For the agency, more attention will be paid to contingency planning for future disasters. The servers, which took weeks to replace, were raised four feet above the floor “so we could have a fighting chance” in the event of another large flood, says Fries. A second set of servers for backup data storage is also in the works, as well as a predetermined alternate office space in the event of a repeated disaster.
Clayton N. Sterling Assoc.: An Island in a Sea of Devastation
The office of Clayton N. Sterling Assoc. in Seaside Park, N.J., sits one block from the shore. Preparations to protect the building began on Saturday; on Sunday, the state declared a mandatory evacuation of the barrier islands.
Jim Klagholz, its president, closed the building and left—but made a fortuitous last-minute decision to go back and take his company's workstation tower and computer. The next morning he learned the storm's devastation was worse than he had imagined as the barrier island “took a direct hit.”
Miraculously, though most of the town was laid to waste by Sandy's storm surge, burying the first three blocks of shoreside under several feet of sand, the office itself was spared, sitting on what amounted to high ground. He did not know this initially, and was relieved to find a photograph of the town on the Web that showed the office was intact. However, it would be days before he learned how lucky he was to be spared from any flooding. But the city's utilities had all been knocked offline. Ultimately, they would not come back on for another two months, and during that time, the office might as well have been swept out to sea.
Home was a different story; five miles inland in neighboring Toms River, a few trees fell around the house, but there was no damage. He was without electricity for 36 hours. Once the power came back on, his first thought was to get to work. He knew there would be claims from wind or flood. “I knew time was of the essence and I needed to be up and operating instantaneously because people would be needing advice and direction,” says Klagholz.
With a friend's help he reconnected his computer network transforming his home into a makeshift office. He and his small office staff processed around 700 claims. When customers called the agency the voice mail message informed them that the office was temporarily re-located and to leave a message. Up at 6 a.m., Klagholz retrieved 60 to 70 messages a day. He and his staff would spend days on their cell phones returning calls because Verizon could not hook-up the phone lines he needed.
The performance of his carriers has been “all over the board,” he says, with some “performing in stellar fashion.” Klagholz praised Fidelity National P&C, his flood carrier, and Encompass Insurance, for their handling of property and auto claims, with quickly contacting customers and getting adjusters out to assess damages in a timely fashion.
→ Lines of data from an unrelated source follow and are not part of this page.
One subsystem of Model Exported from COBRA Toolbox (emilpaulitz/PCM), a genome-scale metabolic model of Arabidopsis thaliana: 7 reactions and 2 genes.

1. transport of tryptophan
   L-Tryptophan [chloroplast] => Melatonin biosynthesis ex-/import constraint [chloroplast] + L-Tryptophan [cytosol]

2. transport of serotonin
   Melatonin biosynthesis ex-/import constraint [chloroplast] + Serotonin [cytosol] => Serotonin [chloroplast]

3. acetyl-CoA:aralkylamine N-acetyltransferase, EC 2.3.1.87
   [FA0705] CoA 2:0 [Acetyl coenzyme A] + Serotonin => Coenzyme A + N-Acetylserotonin  (chloroplast)
   Genes: NSI [At1g32070] or AT1G26220 [At1g26220]
   Note: Imported from aragem model, gpr from Uniprot

4. transport of N-Acetylserotonin
   N-Acetylserotonin [chloroplast] => Melatonin precursor export pseudo metabolite [chloroplast] + N-Acetylserotonin [cytosol]

5. transport of 5-methoxytryptamine
   Melatonin biosynthesis ex-/import constraint [chloroplast] + 5-Methoxytryptamine [cytosol] => 5-Methoxytryptamine [chloroplast]

6. SNAT reaction producing melatonin
   [FA0705] CoA 2:0 [Acetyl coenzyme A] + 5-Methoxytryptamine => Coenzyme A + Melatonin  (chloroplast)
   Genes: NSI [At1g32070]

7. transport of melatonin
   Melatonin [chloroplast] => Melatonin precursor export pseudo metabolite [chloroplast] + Melatonin [cytosol]

Subsystem: MetaCyc:serotonin and melatonin biosynthesis II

On the Excess & Surplus lines side, FTP Inc. of Old Bridge, N.J., utilized a highly efficient claims-reporting mechanism, he says.
Klagholz harbors no illusions about moving on from Sandy any time soon. “One adjuster asked me, 'Are you ready to put this storm behind you?' I said, 'yes.' And he said, 'Don't, because you will be dealing with this for a year.'”
He learned his first lesson about backing up computer files when lightning struck the office about two-and-a-half years ago and much information was lost; as a result, Klagholz began using cloud storage for backing up his files. Sandy taught him another lesson: that he not only needed to back up the agency's data, but to have backup hardware and facilities off site. He no longer believes that the coast of New Jersey is immune from catastrophe.
“I'm kind of a conservative guy, but with the changes in the seasons, I can't help but to question whether we could be going through this again next year,” he says.